Tommy, however, started for the nearest exit to the platform of the car. He was gone some time, and when he reappeared he carried in both hands a great soggy snowball, bigger than the biggest grapefruit.

"Gee, folks!" he whispered, "it's snowing, and then some! I never saw such a snow. And the porter says it is likely to get worse the farther north we go. Suppose we should be snowbound?"

There was a chorus of cries—of fearful delight on the part of the girls, at least—at this announcement.

"Never mind," Bob Henderson said, "we have a dining car hitched to this train, so we sha'n't starve I guess, if we are snowed up. What are you going to do with that snow, Tommy?"

The Tucker twin winked prodigiously. "I'm going to take it up the aisle and show it to Mr. Gordon. He doesn't know it's snowing like this," said the boy quite soberly.

"Why, Tommy Tucker!" cried Betty, "of course Uncle Dick knows it is snowing. Can't he see it through the window?"

But when she looked herself at the window beside her she was amazed to see that the pane was masked with wet snow and one could scarcely see through it at all. Besides, evening was falling fast.

"I do hope," Teddy remarked, watching his brother start up the aisle, "he tumbles in the right place."

"What is he going to do with that snowball?" demanded Louise.

"I know! I know!" giggled Bobby, in sudden delight. "That man with the silk handerchlef over his head is going to get a shower."

"He isn't a man. He's just a fresh kid," declared Ted, but he said it somewhat anxiously now.

"Stop him, somebody!" cried Louise. "He'll get into trouble."

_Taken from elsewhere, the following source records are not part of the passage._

Organism: Alkalimonas amylolytica. Proteins placed by automatic annotation (unreviewed entries).

Member: dTDP-4-dehydrorhamnose reductase (EC 1.1.1.133). Genes: SAMN04488051_102468 (A0A1H4A3P9)
  dTDP-beta-L-rhamnose + NADP(+) = dTDP-4-dehydro-beta-L-rhamnose + NADPH + H(+) [RHEA:21796]
Member: UDP-N-acetylglucosamine--undecaprenyl-phosphate N-acetylglucosaminephosphotransferase (EC 2.7.8.33). Genes: wecA (SAMN04488051_10383, A0A1H4AYD4)
  di-trans,octa-cis-undecaprenyl phosphate + UDP-N-acetyl-alpha-D-glucosamine = N-acetyl-alpha-D-glucosaminyl-di-trans,octa-cis-undecaprenyl diphosphate + UMP [RHEA:28090]

Pathway: LPS O-antigen biosynthesis (bacterial outer membrane biogenesis) in Alkalimonas amylolytica.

"If you ask me," drawled Bob Henderson, "I think that somebody else is going to get into trouble. I saw that chap stick his foot out and trip Ted before."

"He did it unknowingly," cried Betty, under her breath. "He's asleep."

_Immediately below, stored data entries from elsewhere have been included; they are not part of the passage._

Pathway: Focal adhesion - Cuculus canorus (common cuckoo)
KEGG pathway cuca04510
Organism: Cuculus canorus (common cuckoo) (Eukaryotes > Animals > Birds > other Neoaves)
Only part of this genome's gene assignments is listed here.
Class: Cellular Processes > Cellular community - eukaryotes

[Interactions and regulation (reference wiring, genes placed by orthology)]
* VWF group (VWF, THBS1, THBS3, THBS4, THBS2, COMP, LAMC1, LAMB1, LAMA2, LAMA1, FN1, COL1A2, COL1A1, COL2A1, COL4A1, COL4A2, COL4A5, COL4A6, COL4A4, COL4A3, COL6A1, COL6A2, COL6A3, COL9A2, COL9A3, COL9A1, LAMA5, LAMA3, LAMA4, LAMB3, LAMB4, LAMC2, LAMC3, CHAD, RELN, SPP1, VTN, TNR, TNN, TNC, IBSP) activates the complex of ITGB1 group (ITGB1, ITGB3, ITGB4, ITGB5, ITGB6, ITGB8) + ITGA2B group (ITGA2B, ITGA1, ITGA2, ITGA3, ITGA4, ITGA5, ITGA6, ITGAV, ITGA7, ITGA8, ITGA9, ITGA10, ITGA11).
* FLNA/FLNB binds the complex of ITGB1 group + ITGA2B group.
* ZYX binds ACTN1/ACTN4 and ACTG1/ACTB/104066279 [ACTB_G1].
* ACTN1/ACTN4 binds the complex of ITGB1 group + ITGA2B group.
* EMP2 binds ITGB1 group.
* ITGB1 group binds CAV1/CAV2/CAV3 and PRKCA/PRKCB/PRKCG.
* ITGB1 group activates SRC and PTK2.
* CAV1/CAV2/CAV3 activates FGR/FYN.
* FGR/FYN activates SHC1 group (SHC1, SHC2, SHC3, SHC4) by phosphorylation.
* SHC1 group activates GRB2.
* GRB2 activates SOS1/SOS2.
* SOS1/SOS2 activates HRAS.
* HRAS activates PIK3CA group (PIK3CA, PIK3CD, PIK3CB, PIK3R3, PIK3R2, PIK3R1) and RAF1.
* PIK3CA group is linked to ILK, PDPK1, AKT2/AKT3/AKT1 and VAV3/VAV2/VAV1 via Phosphatidylinositol-3,4,5-trisphosphate.
* PDPK1 phosphorylates AKT2/AKT3/AKT1.
* AKT2/AKT3/AKT1 inhibits GSK3B by phosphorylation.
* GSK3B inhibits CTNNB1 by phosphorylation.
* CTNNB1 induces expression of CCND1/CCND2/CCND3.
* ILK binds PXN.
* ILK phosphorylates AKT2/AKT3/AKT1.
* PXN binds the complex of ITGB1 group + ITGA2B group, VCL and PARVA/104067348 [PARV].
* PXN acts indirectly on ACTG1/ACTB/104066279 [ACTB_G1].
* PARVA/104067348 [PARV] binds the complex of ITGB1 group + ITGA2B group, ILK and ACTG1/ACTB/104066279 [ACTB_G1].
* VCL binds ACTN1/ACTN4, TLN1/TLN2 and ACTG1/ACTB/104066279 [ACTB_G1].
* TLN1/TLN2 binds the complex of ITGB1 group + ITGA2B group.
* VAV3/VAV2/VAV1 activates RAC1/RAC2/RAC3.
* RAC1/RAC2/RAC3 activates PAK1 group (PAK1, PAK2, PAK3, PAK4, PAK5, PAK6).
* RAC1/RAC2/RAC3 acts indirectly on MAPK10/MAPK9/MAPK8 (phosphorylation).
* RAC1/RAC2/RAC3 indirectly activates ACTG1/ACTB/104066279 [ACTB_G1].
* PAK1 group phosphorylates RAF1 and MAP2K1.
* PAK1 group inhibits MYLK3 group (MYLK3, MYLK2, MYLK4, MYLK, 104064904 [MYLK]) by phosphorylation.
* MYLK3 group activates MYL2 group (MYL2, MYL9, MYL10, MYL11) by phosphorylation.
* MYL2 group activates ACTG1/ACTB/104066279 [ACTB_G1].
* RAF1 phosphorylates MAP2K1.
* MAP2K1 phosphorylates MAPK1.
* MAPK1 phosphorylates BCL2.
* MAPK10/MAPK9/MAPK8 phosphorylates JUN.
* JUN induces expression of CCND1/CCND2/CCND3.
* PRKCA/PRKCB/PRKCG activates PTK2 by phosphorylation.
* PTK2 activates PIK3CA group and GRB2.
* PTK2 phosphorylates SRC, RASGRF1 and BCAR1.
* PTK2 activates SHC1 group and PXN by phosphorylation.
* PTK2 acts indirectly on CAPN2.
* RASGRF1 activates RHOA.
* RHOA activates ROCK1/ROCK2 and PIP5K1A/PIP5K1C/PIP5K1B.
* ROCK1/ROCK2 phosphorylates MYL2 group.
* ROCK1/ROCK2 inhibits PPP1CC group (PPP1CC, PPP1CB, PPP1CA, PPP1R12A, PPP1R12B) by phosphorylation.
* PPP1CC group inhibits MYL2 group by dephosphorylation.
* PIP5K1A/PIP5K1C/PIP5K1B is linked to VCL and ACTG1/ACTB/104066279 [ACTB_G1] via 1-Phosphatidyl-D-myo-inositol 4,5-bisphosphate.
* SRC phosphorylates ARHGAP35/ARHGAP5.
* ARHGAP35/ARHGAP5 inhibits RHOA.
* CAPN2 inhibits TLN1/TLN2.
* BCAR1 activates CRK/CRKL.
* CRK/CRKL activates DOCK1, RAPGEF1 and PXN.
* RAPGEF1 activates RAP1A/RAP1B.
* RAP1A/RAP1B activates MAPK10/MAPK9/MAPK8 and BRAF.
* BRAF phosphorylates MAP2K1.
* DOCK1 activates RAC1/RAC2/RAC3.
* PTEN inhibits PTK2 by dephosphorylation.
* PTEN inhibits Phosphatidylinositol-3,4,5-trisphosphate by dephosphorylation.
* Phosphatidylinositol-3,4,5-trisphosphate activates ILK, PDPK1 and AKT2/AKT3/AKT1.
* CDC42 activates PAK1 group.
* CDC42 indirectly activates ACTG1/ACTB/104066279 [ACTB_G1] and RAC1/RAC2/RAC3.
* EGF group (EGF, PDGFA, PDGFB, VEGFA, VEGFD, VEGFC, PDGFD, PDGFC, IGF1, HGF) activates EGFR group (EGFR, PDGFRA, ERBB2, IGF1R, PDGFRB, FLT1, FLT4, KDR, MET, 104063997 [FLT1]).
* EGFR group activates SHC1 group, PTK2 and PIK3CA group.
* EMP1 binds EGFR group.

"If he is he won't be long," whispered Bobby, clutching at Betty and holding her into the seat. "Let Tommy Tucker be. If that fellow trips him——"

The next instant Tommy did trip. Without any doubt the well shod foot of the man lolling in the seat slid into the aisle as the boy with the snowfall approached, and Tommy pitched over it with almost a certainty of falling headlong. Indeed, he would have gone to the floor of the car had he not let go of the mass of snow in his hands and clutched at the seat arms.

"Whoo!" burst out Teddy Tucker in delight. "Now that fresh kid's got his!"

For the soft snowball in Tommy's hands landed plump upon the handkerchief-covered crown of the person sprawling so ungracefully in the Pullman seat! The victim uttered a howl audible above the drumming of the car wheels. And he leaped upright between the seats of his section, beat the fast-melting snow off his head and face, and displayed the latter to the young peoples' amazement as that of a very stern looking gentleman indeed with a bald head and gray side whiskers.

"Oh, my aunt's cat and all her kittens!" gasped Bob Henderson. "Now Tommy has done it! See who it is, Ted?"

Teddy Tucker was as pale as the snow his brother had brought in from outside and which now showered about the victim of the ill-timed jest.

"Ma—Major Pater! From Salsette! He has an artificial leg, and that's why it was sticking out in the aisle whenever he nodded off. Oh, Jimminy-beeswax! what's going to become of Tommy?"